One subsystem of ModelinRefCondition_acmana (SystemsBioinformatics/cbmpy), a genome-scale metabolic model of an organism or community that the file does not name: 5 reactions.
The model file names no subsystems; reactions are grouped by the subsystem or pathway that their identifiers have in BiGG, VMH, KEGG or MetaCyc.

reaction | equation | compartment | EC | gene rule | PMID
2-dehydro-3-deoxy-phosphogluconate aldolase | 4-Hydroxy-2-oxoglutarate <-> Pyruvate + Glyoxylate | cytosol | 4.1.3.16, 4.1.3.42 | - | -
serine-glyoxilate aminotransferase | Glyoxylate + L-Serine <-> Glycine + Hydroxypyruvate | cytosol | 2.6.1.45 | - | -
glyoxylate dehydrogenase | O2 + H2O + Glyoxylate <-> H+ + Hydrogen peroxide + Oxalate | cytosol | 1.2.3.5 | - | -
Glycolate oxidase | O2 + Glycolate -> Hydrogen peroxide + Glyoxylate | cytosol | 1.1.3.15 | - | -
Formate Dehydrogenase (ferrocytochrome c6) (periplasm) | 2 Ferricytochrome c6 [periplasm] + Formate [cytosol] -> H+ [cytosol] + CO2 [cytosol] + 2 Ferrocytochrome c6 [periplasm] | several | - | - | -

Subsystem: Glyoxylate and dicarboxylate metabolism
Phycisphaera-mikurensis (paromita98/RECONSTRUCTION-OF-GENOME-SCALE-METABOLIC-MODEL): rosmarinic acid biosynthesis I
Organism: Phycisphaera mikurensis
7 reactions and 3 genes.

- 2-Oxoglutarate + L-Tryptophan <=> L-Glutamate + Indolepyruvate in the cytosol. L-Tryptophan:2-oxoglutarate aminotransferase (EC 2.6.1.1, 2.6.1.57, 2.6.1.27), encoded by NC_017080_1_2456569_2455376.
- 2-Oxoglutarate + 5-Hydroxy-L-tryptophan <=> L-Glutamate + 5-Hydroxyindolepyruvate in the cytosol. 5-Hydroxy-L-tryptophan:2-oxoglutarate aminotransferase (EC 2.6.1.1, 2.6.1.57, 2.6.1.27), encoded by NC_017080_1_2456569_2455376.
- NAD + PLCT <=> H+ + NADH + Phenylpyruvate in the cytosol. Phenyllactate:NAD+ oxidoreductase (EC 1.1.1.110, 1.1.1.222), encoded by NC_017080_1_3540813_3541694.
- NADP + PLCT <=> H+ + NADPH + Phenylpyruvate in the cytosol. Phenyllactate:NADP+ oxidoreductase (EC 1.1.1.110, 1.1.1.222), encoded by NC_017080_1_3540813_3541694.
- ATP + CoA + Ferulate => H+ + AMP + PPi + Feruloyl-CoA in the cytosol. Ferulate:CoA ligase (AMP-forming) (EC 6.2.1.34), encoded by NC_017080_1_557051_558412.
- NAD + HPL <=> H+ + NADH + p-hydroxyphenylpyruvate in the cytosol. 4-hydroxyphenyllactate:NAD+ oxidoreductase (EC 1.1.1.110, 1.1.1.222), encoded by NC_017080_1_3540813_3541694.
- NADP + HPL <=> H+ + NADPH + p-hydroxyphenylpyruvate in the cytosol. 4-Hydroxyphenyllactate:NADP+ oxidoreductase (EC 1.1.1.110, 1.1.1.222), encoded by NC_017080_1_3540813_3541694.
◆ ◆ ◆ ◆ ◆
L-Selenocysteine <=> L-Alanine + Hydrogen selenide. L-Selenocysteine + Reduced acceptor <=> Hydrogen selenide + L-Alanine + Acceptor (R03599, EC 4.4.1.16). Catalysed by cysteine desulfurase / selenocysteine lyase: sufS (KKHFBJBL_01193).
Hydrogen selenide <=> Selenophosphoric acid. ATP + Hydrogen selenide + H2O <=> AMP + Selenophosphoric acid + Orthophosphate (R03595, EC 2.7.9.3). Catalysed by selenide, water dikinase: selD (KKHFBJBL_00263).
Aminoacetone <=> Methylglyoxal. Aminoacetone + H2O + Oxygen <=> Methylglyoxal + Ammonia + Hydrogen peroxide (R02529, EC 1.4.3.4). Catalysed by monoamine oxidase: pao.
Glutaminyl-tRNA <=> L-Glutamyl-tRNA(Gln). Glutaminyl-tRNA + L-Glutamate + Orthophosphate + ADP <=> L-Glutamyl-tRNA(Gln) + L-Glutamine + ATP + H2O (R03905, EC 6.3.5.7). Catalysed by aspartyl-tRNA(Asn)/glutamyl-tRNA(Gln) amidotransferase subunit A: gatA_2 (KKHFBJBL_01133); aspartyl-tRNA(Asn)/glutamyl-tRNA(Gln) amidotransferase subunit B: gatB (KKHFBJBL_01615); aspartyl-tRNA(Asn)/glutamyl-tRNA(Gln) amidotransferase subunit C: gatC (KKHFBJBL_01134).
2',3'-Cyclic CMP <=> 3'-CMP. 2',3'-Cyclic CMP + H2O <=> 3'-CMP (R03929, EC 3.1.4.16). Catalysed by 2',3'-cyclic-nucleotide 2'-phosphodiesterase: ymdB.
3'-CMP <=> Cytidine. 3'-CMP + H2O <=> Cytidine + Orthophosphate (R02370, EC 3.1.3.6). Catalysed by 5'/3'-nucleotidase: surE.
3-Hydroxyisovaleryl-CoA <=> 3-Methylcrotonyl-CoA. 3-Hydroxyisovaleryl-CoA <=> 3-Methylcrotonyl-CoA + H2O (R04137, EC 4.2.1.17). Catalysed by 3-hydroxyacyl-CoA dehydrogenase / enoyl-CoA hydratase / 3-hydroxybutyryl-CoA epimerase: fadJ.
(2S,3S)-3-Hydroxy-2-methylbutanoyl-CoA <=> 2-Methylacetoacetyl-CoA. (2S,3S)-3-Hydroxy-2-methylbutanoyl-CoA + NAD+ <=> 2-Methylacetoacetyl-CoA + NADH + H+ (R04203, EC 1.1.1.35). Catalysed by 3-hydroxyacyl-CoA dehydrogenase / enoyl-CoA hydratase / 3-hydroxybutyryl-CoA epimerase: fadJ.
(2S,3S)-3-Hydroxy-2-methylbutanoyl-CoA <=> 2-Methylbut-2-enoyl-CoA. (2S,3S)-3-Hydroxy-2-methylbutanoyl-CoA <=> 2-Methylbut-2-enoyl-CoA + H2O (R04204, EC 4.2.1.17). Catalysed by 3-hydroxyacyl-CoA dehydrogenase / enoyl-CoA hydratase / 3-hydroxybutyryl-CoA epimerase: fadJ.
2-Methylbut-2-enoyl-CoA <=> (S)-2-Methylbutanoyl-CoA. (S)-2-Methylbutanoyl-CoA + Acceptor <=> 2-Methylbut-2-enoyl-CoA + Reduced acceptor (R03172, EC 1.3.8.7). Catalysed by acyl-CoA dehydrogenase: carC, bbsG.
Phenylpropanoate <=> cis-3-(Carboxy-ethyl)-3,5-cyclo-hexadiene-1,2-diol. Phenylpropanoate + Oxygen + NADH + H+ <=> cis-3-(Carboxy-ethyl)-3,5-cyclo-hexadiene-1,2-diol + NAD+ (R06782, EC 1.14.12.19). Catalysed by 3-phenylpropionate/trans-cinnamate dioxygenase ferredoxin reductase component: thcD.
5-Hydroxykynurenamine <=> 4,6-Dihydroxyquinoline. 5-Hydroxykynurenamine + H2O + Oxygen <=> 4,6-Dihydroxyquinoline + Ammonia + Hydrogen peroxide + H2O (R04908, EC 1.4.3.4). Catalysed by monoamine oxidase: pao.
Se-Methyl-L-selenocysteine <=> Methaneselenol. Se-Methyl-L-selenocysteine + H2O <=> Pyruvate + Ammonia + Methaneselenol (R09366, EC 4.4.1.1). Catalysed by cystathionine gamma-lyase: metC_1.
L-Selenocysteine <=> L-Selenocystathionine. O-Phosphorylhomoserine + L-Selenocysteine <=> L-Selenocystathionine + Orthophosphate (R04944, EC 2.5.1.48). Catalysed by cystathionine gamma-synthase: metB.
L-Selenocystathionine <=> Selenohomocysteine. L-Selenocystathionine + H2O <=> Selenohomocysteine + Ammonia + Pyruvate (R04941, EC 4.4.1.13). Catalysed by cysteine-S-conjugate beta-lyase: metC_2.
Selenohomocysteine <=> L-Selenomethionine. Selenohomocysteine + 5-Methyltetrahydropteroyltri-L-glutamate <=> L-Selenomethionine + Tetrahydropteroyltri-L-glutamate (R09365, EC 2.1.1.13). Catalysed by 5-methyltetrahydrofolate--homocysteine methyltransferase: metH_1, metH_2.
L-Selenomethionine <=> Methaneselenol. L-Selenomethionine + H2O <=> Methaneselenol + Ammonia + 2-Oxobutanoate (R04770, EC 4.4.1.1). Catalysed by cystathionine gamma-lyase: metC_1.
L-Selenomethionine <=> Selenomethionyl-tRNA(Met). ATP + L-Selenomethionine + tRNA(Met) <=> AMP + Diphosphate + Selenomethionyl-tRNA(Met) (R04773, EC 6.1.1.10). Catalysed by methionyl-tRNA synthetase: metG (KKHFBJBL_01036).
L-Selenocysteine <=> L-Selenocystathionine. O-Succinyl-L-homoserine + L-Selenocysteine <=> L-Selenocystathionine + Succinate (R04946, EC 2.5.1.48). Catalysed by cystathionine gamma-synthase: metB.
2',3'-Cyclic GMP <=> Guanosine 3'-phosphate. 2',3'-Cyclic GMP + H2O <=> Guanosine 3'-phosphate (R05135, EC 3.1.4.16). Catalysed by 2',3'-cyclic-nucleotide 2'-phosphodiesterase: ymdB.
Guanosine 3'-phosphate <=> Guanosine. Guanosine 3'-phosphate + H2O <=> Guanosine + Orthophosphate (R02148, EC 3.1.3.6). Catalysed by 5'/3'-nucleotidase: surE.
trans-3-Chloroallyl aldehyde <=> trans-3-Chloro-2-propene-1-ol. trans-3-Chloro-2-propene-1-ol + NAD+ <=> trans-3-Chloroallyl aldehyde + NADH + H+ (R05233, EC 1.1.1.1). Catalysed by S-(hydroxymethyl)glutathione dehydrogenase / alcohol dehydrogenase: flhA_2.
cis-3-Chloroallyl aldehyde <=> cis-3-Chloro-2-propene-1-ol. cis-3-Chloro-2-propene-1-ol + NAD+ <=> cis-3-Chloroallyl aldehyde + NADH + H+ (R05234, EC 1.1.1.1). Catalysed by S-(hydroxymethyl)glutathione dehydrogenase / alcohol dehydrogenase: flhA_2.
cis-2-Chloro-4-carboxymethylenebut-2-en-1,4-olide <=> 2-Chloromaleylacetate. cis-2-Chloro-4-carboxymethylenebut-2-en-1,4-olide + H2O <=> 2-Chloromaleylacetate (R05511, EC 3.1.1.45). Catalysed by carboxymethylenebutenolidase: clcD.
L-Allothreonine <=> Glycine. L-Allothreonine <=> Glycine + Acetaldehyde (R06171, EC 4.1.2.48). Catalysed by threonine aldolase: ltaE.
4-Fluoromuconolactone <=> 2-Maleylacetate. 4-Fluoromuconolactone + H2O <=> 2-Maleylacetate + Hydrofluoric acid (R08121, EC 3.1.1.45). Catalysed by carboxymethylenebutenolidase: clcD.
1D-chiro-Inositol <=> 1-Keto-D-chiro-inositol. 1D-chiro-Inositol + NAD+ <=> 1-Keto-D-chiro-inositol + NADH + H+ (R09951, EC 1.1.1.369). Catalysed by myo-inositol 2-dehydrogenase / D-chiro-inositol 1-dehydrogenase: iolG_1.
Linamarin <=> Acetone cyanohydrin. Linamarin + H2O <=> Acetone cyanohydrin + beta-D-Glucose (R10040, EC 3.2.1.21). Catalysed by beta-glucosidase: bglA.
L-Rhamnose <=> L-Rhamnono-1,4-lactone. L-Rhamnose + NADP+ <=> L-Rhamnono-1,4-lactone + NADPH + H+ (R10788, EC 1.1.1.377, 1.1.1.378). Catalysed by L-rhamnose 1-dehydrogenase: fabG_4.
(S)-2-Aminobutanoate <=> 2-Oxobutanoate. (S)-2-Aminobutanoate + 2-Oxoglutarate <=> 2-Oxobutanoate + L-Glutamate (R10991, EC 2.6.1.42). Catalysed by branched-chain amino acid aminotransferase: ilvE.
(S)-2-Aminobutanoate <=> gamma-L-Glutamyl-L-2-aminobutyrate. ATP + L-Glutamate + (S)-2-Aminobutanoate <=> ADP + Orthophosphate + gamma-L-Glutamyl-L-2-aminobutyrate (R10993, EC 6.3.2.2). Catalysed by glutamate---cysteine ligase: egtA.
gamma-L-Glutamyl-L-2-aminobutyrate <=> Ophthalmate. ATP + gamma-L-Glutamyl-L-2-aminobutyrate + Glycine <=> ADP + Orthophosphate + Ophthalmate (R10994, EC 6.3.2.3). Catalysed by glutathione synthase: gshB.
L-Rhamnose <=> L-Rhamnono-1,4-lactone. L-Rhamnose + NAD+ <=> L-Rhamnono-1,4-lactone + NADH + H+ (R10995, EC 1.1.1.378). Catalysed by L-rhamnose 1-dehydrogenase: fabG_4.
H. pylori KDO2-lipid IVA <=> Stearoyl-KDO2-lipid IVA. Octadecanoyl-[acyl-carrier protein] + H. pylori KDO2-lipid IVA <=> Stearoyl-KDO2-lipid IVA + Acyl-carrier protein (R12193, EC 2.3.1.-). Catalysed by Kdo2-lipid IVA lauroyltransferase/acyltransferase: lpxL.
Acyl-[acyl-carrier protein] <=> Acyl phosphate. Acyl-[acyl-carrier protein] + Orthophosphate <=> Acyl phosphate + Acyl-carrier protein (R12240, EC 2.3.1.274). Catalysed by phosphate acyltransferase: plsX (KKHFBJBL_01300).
◆ ◆ ◆ ◆ ◆
Search the material for "ligase" and copy each matching line.

**Worked solution:**
- ATP + CoA + Ferulate => H+ + AMP + PPi + Feruloyl-CoA in the cytosol. Ferulate:CoA ligase (AMP-forming) (EC 6.2.1.34), encoded by NC_017080_1_557051_558412.
(S)-2-Aminobutanoate <=> gamma-L-Glutamyl-L-2-aminobutyrate. ATP + L-Glutamate + (S)-2-Aminobutanoate <=> ADP + Orthophosphate + gamma-L-Glutamyl-L-2-aminobutyrate (R10993, EC 6.3.2.2). Catalysed by glutamate---cysteine ligase: egtA.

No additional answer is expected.